In acute triangle $ABC,$ the feet of the altitudes are $A_1,B_1,$ and $C_1$ (with the usual notations on sides $BC,CA,$ and $AB$ respectively). The circumcircles of triangles $AB_1C_1$ and $BC_1A_1$ intersect at the circumcircle of triangle $ABC$ ar points $P\neq A$ and $Q\neq B,$ respectively. Prove that lines $AQ, BP$ and the Euler line of triangle $ABC$ are either concurrent or parallel to each other. [i]Proposed by Géza Kós, Budapest[/i]

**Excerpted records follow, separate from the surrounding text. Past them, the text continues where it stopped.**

regulation of lipid transport
Homo sapiens, Gene Ontology annotations

Any process that modulates the frequency, rate or extent of the directed movement of lipids into, out of or within a cell, or between cells, by means of some agent such as a transporter or pore.

Identifier: GO:0032368
Parent terms: is a regulation of transport; is a regulation of lipid localization
Regulates: regulates lipid transport
Child terms with annotated genes: negative regulation of lipid transport (52); positive regulation of lipid transport (82); regulation of sterol transport (81); regulation of intracellular lipid transport (12); regulation of acylglycerol transport (7); regulation of lipid transport across blood-brain barrier (1); regulation of fatty acid transport (26); regulation of steroid hormone secretion (21); regulation of testosterone secretion (2); regulation of phospholipid transport (16)
Aspect: biological process
Evidence codes: IDA direct assay; IEA electronic annotation; NAS non-traceable author statement; TAS traceable author statement

Genes annotated directly (5):
- ABCA3 (ATP binding cassette subfamily A member 3): involved in, IEA
- DISP3 (dispatched RND transporter family member 3): involved in, NAS PMID:15645143
- PRKN (parkin RBR E3 ubiquitin protein ligase): involved in, TAS PMID:23626584
- SAR1B (secretion associated Ras related GTPase 1B): involved in, IDA PMID:34015269
- SURF4 (surfeit 4): involved in, IDA PMID:34015269

Further genes annotated to more specific terms (147):
ABCA1 ABCA12 ABCA13 ABCA2 ABCA5 ABCA7 ABCA8 ABCB4 ABCG1 ABCG4 ACSL1 ACSL4 ACSL5 ADIPOQ AGT AGTR1 AKT1 AKT2 ANGPTL3 ANGPTL4 ANXA2 APOA1 APOA2 APOA4 APOC1
APOC2 APOC3 APOE ARV1 ATP8A2 AVPR1B BMP6 C1QTNF1 CAV1 CDC50A CES1 CETP CRH CRHR1 CRY1 CRY2 CYP19A1 CYP4A11 CYP4F2 DAB2 DBI DENND5B ECRG4 EDN1 EEPD1
EGF EPRS1 FABP3 FASLG FIS1 GAL GALR1 GDF9 GHRL GPIHBP1 GPS2 GSK3A GSK3B IL1B IRS2 ITGAV ITGB3 KCNK9 LAMTOR1 LDLRAP1 LIPG LPCAT3 LPL LRP1 MAPK3
MIF MIR128-1 MIR130B MIR144 MIR145 MIR148A MIR17 MIR185 MIR19B1 MIR206 MIR26A1 MIR27A MIR27B MIR301B MIR302A MIR30C1 MIR33A MIR33B MIR613 MIR758 MIR9-1 MIR93 MPO MYB NAXE
NFKB1 NFKBIA NKX3-1 NMB NR1H2 NR1H3 NTSR1 NUS1 OSBPL6 OXT P2RX4 PCSK9 PITPNM2 PLA2G10 PLA2G2A PLA2G7 PLA2R1 PLTP PON1 PPARA PPARG PRAP1 PRELID1 PTCH1 REPIN1
RETN RPL36 RXRA SCP2 SHH SIRT1 SPP1 SREBF2 SYK TAC1 THBS1 TMEM97 TNFRSF11A TNFSF11 TREM2 TRIAP1 TSPO TTC39B VAPA XRCC4 YJEFN3 ZDHHC8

Let $A_1C_2B_1A_2C_1B_2$ be an equilateral hexagon. Let $O_1$ and $H_1$ denote the circumcenter and orthocenter of $\triangle A_1B_1C_1$, and let $O_2$ and $H_2$ denote the circumcenter and orthocenter of $\triangle A_2B_2C_2$. Suppose that $O_1 \ne O_2$ and $H_1 \ne H_2$. Prove that the lines $O_1O_2$ and $H_1H_2$ are either parallel or coincide. [i]Ankan Bhattacharya[/i]

Let $D$ be the foot of perpendicular from $A$ to the Euler line (the line passing through the circumcentre and the orthocentre) of an acute scalene triangle $ABC$. A circle $\omega$ with centre $S$ passes through $A$ and $D$, and it intersects sides $AB$ and $AC$ at $X$ and $Y$ respectively. Let $P$ be the foot of altitude from $A$ to $BC$, and let $M$ be the midpoint of $BC$. Prove that the circumcentre of triangle $XSY$ is equidistant from $P$ and $M$.